Senator Edward Kennedy
(7 of 8)
And no more so than the day we walked through Boston's City Hall Plaza together and got pelted with tomatoes thrown by some of his most loyal and mythic constituents--the aggrieved Celts of South Boston, whose children were about to be bused into a black neighborhood. Afterward, in his office, he offered me a towel to wipe the tomato off my ruined khaki suit and disappeared. But we talked again about that day soon after, and memorably so, since neither of us was sober. It was at a cocktail reception at Ethel Kennedy's home, for recipients of the Robert F. Kennedy journalism awards, one of whom happened to be me. In celebration, before the ceremony, a Kennedy who shall remain nameless took me down to the barn for an intense herbal experience. When I returned to the house, there was Teddy--and it was immediately apparent that he was as shiffazed as I was stoned.

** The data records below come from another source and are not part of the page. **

Central opacification of the cornea
Homo sapiens, Human Phenotype Ontology gene annotations

Reduced transparency of the central portion of the corneal stroma.

Identifier: HP:0011493
Parent terms: is a Opacification of the corneal stroma
Child terms with annotated genes: Band keratopathy (14); Central corneal dystrophy (1); Central posterior corneal opacity (1)

Genes with this phenotype in their diseases (8):
- UBIAD1 (UbiA prenyltransferase domain containing 1): Schnyder corneal dystrophy (OMIM:121800)
- TGFBI (transforming growth factor beta induced): Granular corneal dystrophy type I (ORPHA:98962, frequent); Granular corneal dystrophy type II (ORPHA:98963, very frequent); Lattice corneal dystrophy type I (ORPHA:98964, very frequent)
- CYP1B1 (cytochrome P450 family 1 subfamily B member 1): Peters anomaly (ORPHA:708, very frequent)
- FOXC1 (forkhead box C1): Peters anomaly (ORPHA:708, very frequent)
- PITX2 (paired like homeodomain 2): Peters anomaly (ORPHA:708, very frequent)
- FOXE3 (forkhead box E3): Peters anomaly (ORPHA:708, very frequent)
- TACSTD2 (tumor associated calcium signal transducer 2): Gelatinous drop-like corneal dystrophy (ORPHA:98957, occasional)
- PAX6 (paired box 6): Peters anomaly (ORPHA:708, very frequent)

Further genes annotated to more specific terms (14):
- PTPN2 (protein tyrosine phosphatase non-receptor type 2)
- OVOL2 (ovo like zinc finger 2)
- SLC4A4 (solute carrier family 4 member 4)
- VSX1 (visual system homeobox 1)
- IL2RB (interleukin 2 receptor subunit beta)
- NOD2 (nucleotide binding oligomerization domain containing 2)
- GNAS (GNAS complex locus)
- PTPN22 (protein tyrosine phosphatase non-receptor type 22)
- COL18A1 (collagen type XVIII alpha 1 chain)
- STAT4 (signal transducer and activator of transcription 4)
- CD247 (CD247 molecule)
- IL2RA (interleukin 2 receptor subunit alpha)
- ANKRD55 (ankyrin repeat domain 55)
- JAG1 (jagged canonical Notch ligand 1)
hsa-miR-4689, hsa-miR-4690-5p, hsa-miR-4691-3p, hsa-miR-4692, hsa-miR-4693-3p, hsa-miR-4694-5p, hsa-miR-4695-5p, hsa-miR-4696, hsa-miR-4697-5p, hsa-miR-4698, hsa-miR-4699-3p, hsa-miR-4699-5p, hsa-miR-4701-5p, hsa-miR-4705, hsa-miR-4707-5p, hsa-miR-4708-5p, hsa-miR-4709-3p, hsa-miR-4710, hsa-miR-4711-3p, hsa-miR-4711-5p, hsa-miR-4712-3p, hsa-miR-4713-5p, hsa-miR-4717-3p, hsa-miR-4719, hsa-miR-4721,
hsa-miR-4722-5p, hsa-miR-4723-3p, hsa-miR-4723-5p, hsa-miR-4725-3p, hsa-miR-4725-5p, hsa-miR-4726-3p, hsa-miR-4726-5p, hsa-miR-4728-5p, hsa-miR-4729, hsa-miR-4733-3p, hsa-miR-4736, hsa-miR-4739, hsa-miR-4741, hsa-miR-4742-3p, hsa-miR-4748, hsa-miR-4753-3p, hsa-miR-4753-5p, hsa-miR-4755-5p, hsa-miR-4756-5p, hsa-miR-4760-3p, hsa-miR-4762-3p, hsa-miR-4762-5p, hsa-miR-4763-3p, hsa-miR-4764-3p, hsa-miR-4765,
hsa-miR-4768-5p, hsa-miR-4770, hsa-miR-4772-3p, hsa-miR-4773, hsa-miR-4774-5p, hsa-miR-4775, hsa-miR-4777-5p, hsa-miR-4779, hsa-miR-4783-5p, hsa-miR-4784, hsa-miR-4786-3p, hsa-miR-4786-5p, hsa-miR-4789-3p, hsa-miR-4790-3p, hsa-miR-4793-3p, hsa-miR-4793-5p, hsa-miR-4795-5p, hsa-miR-4797-3p, hsa-miR-4802-3p, hsa-miR-483-3p, hsa-miR-483-5p, hsa-miR-484, hsa-miR-485-5p, hsa-miR-486-3p, hsa-miR-486-5p,
hsa-miR-488-5p, hsa-miR-490-3p, hsa-miR-490-5p, hsa-miR-493-3p, hsa-miR-493-5p, hsa-miR-494-3p, hsa-miR-495-3p, hsa-miR-495-5p, hsa-miR-497-5p, hsa-miR-499b-5p, hsa-miR-5001-3p, hsa-miR-5001-5p, hsa-miR-5002-5p, hsa-miR-5004-3p, hsa-miR-5004-5p, hsa-miR-5006-3p, hsa-miR-5007-3p, hsa-miR-5010-3p, hsa-miR-5010-5p, hsa-miR-5011-3p, hsa-miR-5011-5p, hsa-miR-502-5p, hsa-miR-503-5p, hsa-miR-504-3p, hsa-miR-504-5p,
hsa-miR-506-3p, hsa-miR-507, hsa-miR-508-5p, hsa-miR-5087, hsa-miR-5088-3p, hsa-miR-5088-5p, hsa-miR-509-3-5p, hsa-miR-509-5p, hsa-miR-510-3p, hsa-miR-510-5p, hsa-miR-5100, hsa-miR-511-3p, hsa-miR-513a-3p, hsa-miR-513a-5p, hsa-miR-513c-3p, hsa-miR-514a-5p, hsa-miR-515-5p, hsa-miR-5186, hsa-miR-5187-5p, hsa-miR-5189-5p, hsa-miR-518d-5p, hsa-miR-518e-5p, hsa-miR-518f-5p, hsa-miR-5190, hsa-miR-5192,
hsa-miR-5194, hsa-miR-5195-3p, hsa-miR-5197-3p, hsa-miR-519a-3p, hsa-miR-519a-5p, hsa-miR-519b-3p, hsa-miR-519b-5p, hsa-miR-519c-3p, hsa-miR-519c-5p, hsa-miR-519d-3p, hsa-miR-519e-5p, hsa-miR-520a-3p, hsa-miR-520b-3p, hsa-miR-520c-3p, hsa-miR-520c-5p, hsa-miR-520d-3p, hsa-miR-520e-3p, hsa-miR-520g-3p, hsa-miR-520g-5p, hsa-miR-520h, hsa-miR-522-5p, hsa-miR-523-5p, hsa-miR-524-3p, hsa-miR-525-3p, hsa-miR-526a-5p,
hsa-miR-526b-3p, hsa-miR-526b-5p, hsa-miR-539-5p, hsa-miR-541-3p, hsa-miR-542-5p, hsa-miR-544a, hsa-miR-544b, hsa-miR-545-3p, hsa-miR-548a-3p, hsa-miR-548a-5p, hsa-miR-548aa, hsa-miR-548ab, hsa-miR-548ac, hsa-miR-548ad-5p, hsa-miR-548ae-3p, hsa-miR-548ae-5p, hsa-miR-548ag, hsa-miR-548ah-3p, hsa-miR-548ai, hsa-miR-548aj-3p, hsa-miR-548aj-5p, hsa-miR-548ak, hsa-miR-548am-3p, hsa-miR-548am-5p, hsa-miR-548an,
hsa-miR-548ap-3p, hsa-miR-548ap-5p, hsa-miR-548aq-3p, hsa-miR-548aq-5p, hsa-miR-548ar-3p, hsa-miR-548ar-5p, hsa-miR-548as-3p, hsa-miR-548as-5p, hsa-miR-548at-3p, hsa-miR-548at-5p, hsa-miR-548au-5p, hsa-miR-548av-5p, hsa-miR-548aw, hsa-miR-548ay-3p, hsa-miR-548ay-5p, hsa-miR-548az-3p, hsa-miR-548az-5p, hsa-miR-548b-3p, hsa-miR-548b-5p, hsa-miR-548ba, hsa-miR-548bb-3p, hsa-miR-548bb-5p, hsa-miR-548c-3p, hsa-miR-548c-5p, hsa-miR-548d-3p,
hsa-miR-548d-5p, hsa-miR-548e-3p, hsa-miR-548f-3p, hsa-miR-548f-5p, hsa-miR-548g-5p, hsa-miR-548h-3p, hsa-miR-548h-5p, hsa-miR-548i, hsa-miR-548j-3p, hsa-miR-548j-5p, hsa-miR-548k, hsa-miR-548l, hsa-miR-548n, hsa-miR-548o-5p, hsa-miR-548t-3p, hsa-miR-548t-5p, hsa-miR-548w, hsa-miR-548x-3p, hsa-miR-548x-5p, hsa-miR-548y, hsa-miR-548z, hsa-miR-550a-3p, hsa-miR-550b-2-5p, hsa-miR-551a, hsa-miR-552-3p,
hsa-miR-554, hsa-miR-557, hsa-miR-5572, hsa-miR-5579-5p, hsa-miR-5580-3p, hsa-miR-5581-3p, hsa-miR-5582-3p, hsa-miR-5582-5p, hsa-miR-5583-3p, hsa-miR-5586-3p, hsa-miR-5586-5p, hsa-miR-5588-3p, hsa-miR-5589-3p, hsa-miR-5589-5p, hsa-miR-559, hsa-miR-5590-3p, hsa-miR-5590-5p, hsa-miR-5591-3p, hsa-miR-561-3p, hsa-miR-562, hsa-miR-564, hsa-miR-567, hsa-miR-5680, hsa-miR-5681a, hsa-miR-5682,
hsa-miR-5688, hsa-miR-569, hsa-miR-5692a, hsa-miR-5692b, hsa-miR-5692c, hsa-miR-5693, hsa-miR-5695, hsa-miR-5696, hsa-miR-5698, hsa-miR-570-3p, hsa-miR-570-5p, hsa-miR-5700, hsa-miR-5702, hsa-miR-571, hsa-miR-573, hsa-miR-576-3p, hsa-miR-577, hsa-miR-578, hsa-miR-5787, hsa-miR-579-3p, hsa-miR-580-3p, hsa-miR-583, hsa-miR-584-5p, hsa-miR-585-5p, hsa-miR-586,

We greeted each other like old comrades in arms, sat in a corner and talked about how he wasn't angry about the tomatoes, about how sad and unfair it was that the Irish of Southie and the blacks of Roxbury had to endure busing while the rich kids out in the suburbs got off the hook. It was the first actual conversation we'd ever had. A picture was taken of him handing me the award, which has somehow, sadly, been lost. We were both smiling.
A few months later, I was back at Ethel Kennedy's house--living there as the deputy to Richard Goodwin, the JFK speechwriter who had been tapped as the Rolling Stone Washington bureau chief. On July 4 weekend, Hunter Thompson showed up, and I don't remember much else after that, except that a fair number of Ethel's children were involved. Word spread quickly, as word will do in Washington. That Monday, by coincidence, I had an appointment with Kennedy to talk about a story I was working on, and he said, "Joe, before we get started, can I ask you something off the record?" I said sure, and he continued. "What on earth is happening at that house?"

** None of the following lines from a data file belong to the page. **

Structure: embryonic peripheral glial cell 5
Species: Drosophila melanogaster
Database: Alliance of Genome Resources curated wild-type expression
Description: An embryonic peripheral glial cell located distally to the transition zone between the CNS and the PNS (exit area) on the intersegmental nerve near the point where ii splits from the segmental nerve (SN). It develops from the same sensory organ precursor cell located in the ventral neuroectoderm as embryonic peripheral glial cell 4 (von Hilchen et al., 2008). It gives rise to a wrapping glial cell (von Hilchen et al., 2013).
Identifier: FBbt:00110108
Parent terms: is a embryonic peripheral glial cell

Genes expressed here (6):
- Gli (Gliotactin): (embryonic stage 14, in situ reporter) PMID:18077143; (embryonic stage 13, in situ reporter) PMID:18077143; 3 more
- Fie (Fire exit): (embryonic stage 11, in situ reporter) PMID:18077143; (dorsal closure stage, in situ reporter) PMID:18077143; 6 more
- bero (belly roll): (embryonic stage 13, RNA in situ) PMID:18077143; (embryonic stage 16, RNA in situ) PMID:18077143; 3 more
- salm (spalt major): (embryonic stage 16, in situ reporter) PMID:18077143; (embryonic stage 12, in situ reporter) PMID:18077143; 5 more
- nej (nejire): (embryonic stage 15, in situ reporter) PMID:21213301
- wg (wingless): (embryonic stage 13, in situ reporter) PMID:18077143; (embryonic stage 15, in situ reporter) PMID:18077143; 3 more
# Gpi mannosyltransferases (GPIMANT)

Organism: Drosophila melanogaster
Source: FlyBase gene groups

Members (4):
PIG-B, PIG-M, PIG-V, PIG-Z

Identifier: FBgg0001327
Parent terms: subgroup of Mannosyltransferases (MANT)
Organism: Caenorhabditis elegans
Source: WormBase development annotations

Genes expressed at this stage: WBPaper00040986 (56):
elt-6 die-1 cdc-5L ceh-6 cep-1 C50F7.5 nhr-23 unc-130 ceh-16 dhhc-10 rad-54.L2 lsy-27 pal-1 nhr-69 attf-4 cnd-1 egl-5 nfyb-1 tps-2 pgp-3 fkh-4 ceh-41 alr-1 ttx-3 glp-1
rbm-26 saeg-2 dsl-1 ges-1 zip-8 ceh-21 lin-39 eor-1 sup-37 pha-4 tbx-8 nhr-68 F21D5.9 mab-5 mnm-2 egl-27 gadr-1 nhr-49 ama-1 R144.3 nhr-171 madf-10 ceh-43 elt-1 sdz-28
lin-26 swsn-7 moe-3 nhr-25 myrf-2 C25D7.10

Life stage: 425 min post first-cleavage Ce
The time period encompassing the 425th minute post first cleavage at 20 Centigrade with respect to Sulston's lineage tree.
Identifier: WBls:0000536
Parent terms: is a occurrent; is a C. elegans life stage occurring during 1.5-fold embryo; part of 1.5-fold embryo Ce
Organism: Drosophila melanogaster
Source: FlyEnrichr library GO Biological Process 2018
Set type: genes annotated to a Gene Ontology biological process

Genes (30):
- ago (archipelago)
- ara (araucan)
- caup (caupolican)
- chrb (charybde)
- cic (capicua)
- Csk (C-terminal Src kinase)
- dj-1beta (dj-1beta)
- FarO (Fatty acyl-CoA reductase in oenocytes)
- Fbxl7 (F-box and leucine-rich repeat protein 7)
- fkh (fork head)
- foxo (forkhead box, sub-group O)
- ft (fat)
- Gbp1 (Growth-blocking peptide 1)
- gig (gigas)
- hfp (half pint)
- Ide (Insulin degrading metalloproteinase)
- Ilp8 (Insulin-like peptide 8)
- Lgr3 (Leucine-rich repeat-containing G protein-coupled receptor 3)
- mirr (mirror)
- Mnt (Mnt)
- Pten (Phosphatase and tensin homolog)
- SCCRO3 (Squamous cell carcinoma-related oncogene 3)
- Schip1 (Schwannomin interacting protein 1)
- Scm (Sex comb on midleg)
- scyl (scylla)
- Sesn (Sestrin)
- sima (similar)
- spidey (spidey)
- Trc8 (TRC8 ring finger protein)
- Tsc1 (Tsc1)

Gene set: negative regulation of growth (GO:0045926)
microRNA set: C16orf46
Species: Homo sapiens
Database: miEAA, NPInter mature

microRNAs (15):
hsa-miR-3117-3p hsa-miR-181c-3p hsa-miR-3119 hsa-miR-3140-3p hsa-miR-651-5p hsa-miR-181b-5p hsa-miR-137-3p hsa-miR-181a-3p hsa-miR-4299 hsa-miR-1262 hsa-miR-649 hsa-miR-3169 hsa-miR-181d-5p hsa-miR-657 hsa-miR-573
TG(22:4(7Z,10Z,13Z,16Z)/16:1(9Z)/22:6(4Z,7Z,10Z,13Z,16Z,19Z))
Homo sapiens, Harmonizome dataset HMDB Metabolites of Enzymes

Link: http://www.hmdb.ca/metabolites/HMDB54719
Set type: metabolite
Association: protein-metabolite associations by manual literature curation
Measurement: association by literature curation

Genes (34):
APOA1, APOA4, APOA5, APOB, APOC3, APOE, CD36, CEL, CES1, CETP, CPT1A, CPT1B, CPT2, DGAT1, DGAT2, LIPA, LIPC, LIPE, LIPF, LIPG, LPL, MGLL, MOGAT1, MOGAT2, MOGAT3,
MTTP, P4HB, PLB1, PNLIP, PNLIPRP1, PNLIPRP2, PNPLA3, PNPLA4, SLC27A1
# misfolded protein binding

Organism: Danio rerio
Source: Gene Ontology annotations
Aspect: molecular function
Evidence codes: IBA biological aspect of ancestor

Binding to a misfolded protein.

Genes annotated directly (1):
- bag6l (BCL2 associated athanogene 6, like): enables, IBA

Identifier: GO:0051787
Parent terms: is a protein binding
Organism: Mus musculus
Source: miEAA, miRPathDB GO Biological process mature

microRNAs (5):
- mmu-miR-5110
- mmu-miR-1936
- mmu-miR-697
- mmu-miR-3074-2-3p
- mmu-miR-151-5p

microRNA set: purine ribonucleotide biosynthetic process
ARV-771
Homo sapiens, Probes & Drugs

Targets (7):
- CASP7 (caspase 7): cellular pActivity 7.05
- BRD4 (bromodomain containing 4): inhibitor; biochemical pActivity 8.12; cellular pActivity 8.07
- BRD2 (bromodomain containing 2): inhibitor; biochemical pActivity 8.33; cellular pActivity 7.9
- FOLH1 (folate hydrolase 1): biochemical pActivity 8.05
- CASP3 (caspase 3): cellular pActivity 7.05
- BRD3 (bromodomain containing 3): inhibitor; biochemical pActivity 8.12; cellular pActivity 8.1
- VHL (von Hippel-Lindau tumor suppressor): biochemical pActivity 8.6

"Why nothing, Senator," I said, summoning all the false gravity in my tiny arsenal. He smiled, raised an eyebrow. "O.K., O.K.," he said. "I asked."
And I was with him the day he was liberated from ambition, finally. It was Feb. 26, 1980, the day of the New Hampshire primary. He was losing--an unimaginable event for a Kennedy, losing in New England. His campaign up to that point had, in fact, been dreadful. He had famously been unable to answer a simple question posed by Roger Mudd of CBS News, "Why do you want to be President?" Because I'm supposed to? Well, that was the truth, but it wasn't an acceptable answer. He had been every bit as shaky and unhappy on the stump as I'd seen him when he ran for Senate. He had blown a 35-point lead. He had been clobbered by Jimmy Carter in Iowa. And now, in New Hampshire, we landed in a small plane and an aide rushed up with the bad news about the early exit polls. He was losing again. "So much for the well-oiled Kennedy machine," he joked, and--I swear--almost immediately became a different person. The nomination was clearly lost, but he continued to fight on, stubbornly, disastrously for the Democratic Party, but he actually seemed to be enjoying it for a change. He gave the speech of his life, "The Dream Shall Never Die," at the Democratic Convention that year and began the far more satisfying Second Act of his life.